*Requirement*. The output should be all lines of the entries below in which the word "transcription" occurs.

(Records from a data collection)
****
Organism: Mus musculus
Source: miEAA, GO Annotations indirect mature

microRNAs (7):
- mmu-miR-17-5p
- mmu-miR-181a-5p
- mmu-miR-297a-5p
- mmu-miR-301b-3p
- mmu-miR-34b-5p
- mmu-miR-541-5p
- mmu-miR-7b-5p

microRNA set: endosome membrane tubulation (GO:0097750)
C5-methylcytidine-containing RNA reader activity
Saccharomyces cerevisiae S288C, Gene Ontology annotations

A protein adaptor that recognizes and binds an RNA molecule modified by C5-methylcytidine.

Identifier: GO:0062153
Parent terms: is a protein-RNA adaptor activity
Aspect: molecular function
Evidence codes: IBA biological aspect of ancestor

Genes annotated directly (1):
- MAM33 (Mam33p): enables, IBA
Relations of Homo sapiens CAMKK1 in MSigDB transcription factor motif sets, through Pathway Commons

CAMKK1 has its expression controlled by BACH1; BACH2; JUN; MAFG; MYC; MYOD1; NF1; NFE2; NFE2L1; SP1; SREBF1; TCF3; ZEB1.
acylglycerol catabolic process
Saccharomyces cerevisiae S288C, Gene Ontology annotations

The chemical reactions and pathways resulting in the breakdown of acylglycerol, any mono-, di- or triester of glycerol with (one or more) fatty acids.

Identifier: GO:0046464
Synonyms: acylglycerol breakdown; acylglycerol catabolism; acylglycerol degradation
Parent terms: is a acylglycerol metabolic process; is a neutral lipid catabolic process; is a glycerolipid catabolic process
Child terms with annotated genes: triglyceride catabolic process (7)
Aspect: biological process
Evidence codes: IBA biological aspect of ancestor

Genes annotated directly (1):
- LDH1 (triacylglycerol lipase): involved in, IBA

Further genes annotated to more specific terms (7):
AYR1 LPX1 TGL2 TGL3 TGL4 YJU3 YPR147C
negative regulation of membrane potential (GO:0045837)
Mus musculus, miEAA, GO Annotations indirect mature

microRNAs (26):
mmu-miR-210-5p, mmu-miR-124-3p, mmu-miR-466m-5p, mmu-miR-143-3p, mmu-miR-181b-5p, mmu-miR-466f-5p, mmu-miR-670-5p, mmu-miR-466f, mmu-miR-223-3p, mmu-miR-466i-5p, mmu-miR-466k, mmu-miR-466q, mmu-let-7i-5p, mmu-miR-146a-5p, mmu-miR-410-5p, mmu-miR-351-5p, mmu-miR-125a-5p, mmu-miR-466n-5p, mmu-miR-98-5p, mmu-miR-125b-5p, mmu-miR-221-3p, mmu-miR-466h-5p, mmu-miR-142a-3p, mmu-miR-466d-5p, mmu-miR-669m-5p,
mmu-miR-466j
Organism: Rattus norvegicus
Source: Gene Ontology annotations
Aspect: biological process
Evidence codes: IBA biological aspect of ancestor; IEA electronic annotation; ISO sequence orthology; ISS sequence or structural similarity

Genes annotated directly (2):
- Mrs2 (magnesium transporter MRS2): involved in, ISS; IBA; IEA; ISO
- Slc41a3 (solute carrier family 41, member 3): involved in, ISS; ISO

GO term: mitochondrial magnesium ion transmembrane transport
The process in which a magnesium ion (Mg2+) is transported across a mitochondrial membrane, into or out of the mitochondrion.
Identifier: GO:0045016
Parent terms: is a magnesium ion transmembrane transport
BIOCARTA_CHEMICAL_PATHWAY
Homo sapiens, MSigDB 2026.2.Hs, BioCarta pathways

Apoptotic Signaling in Response to DNA Damage. The cellular activation of the caspase cascade resulting in cell death is triggered by chemical damage to DNA which stimulates a sequence resulting in the cleavage of Bid in a manner similar to the binding of so called death-receptors or directly initiates the permeability transition of the mitochondrial membrane. The permiability transition releases several factors including cytochrome c, AIF and other factors in to the cytoplasm. Cytochrome c, a key protein in electron transport, is released from mitochondria in response to apoptotic signals, and activates Apaf-1, a protease released from mitochondria. Activated Apaf-1 activates caspase-9 and the rest of the caspase cascade. The caspases are a class of cysteine proteases that includes several representatives involved in apoptosis. The caspases convey the apoptotic signal in a proteolytic cascade, with caspases cleaving and activating other caspases that then degrade other cellular targets that lead to cell death.

Members (18):
- AKT1 (AKT serine/threonine kinase 1)
- APAF1 (apoptotic peptidase activating factor 1)
- ATM (ATM serine/threonine kinase)
- BAD (BCL2 associated agonist of cell death)
- BAX (BCL2 associated X, apoptosis regulator)
- BCL2 (BCL2 apoptosis regulator)
- BID (BH3 interacting domain death agonist)
- CASP3 (caspase 3)
- CASP6 (caspase 6)
- CASP7 (caspase 7)
- CASP9 (caspase 9)
- EIF2S1 (eukaryotic translation initiation factor 2 subunit alpha)
- PARP1 (poly(ADP-ribose) polymerase 1)
- PRKCA (protein kinase C alpha)
- PRKCB (protein kinase C beta)
- STAT1 (signal transducer and activator of transcription 1)
- TLN1 (talin 1)
- TP53 (tumor protein p53)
****
*Task response*.
Relations of Homo sapiens CAMKK1 in MSigDB transcription factor motif sets, through Pathway Commons
- STAT1 (signal transducer and activator of transcription 1)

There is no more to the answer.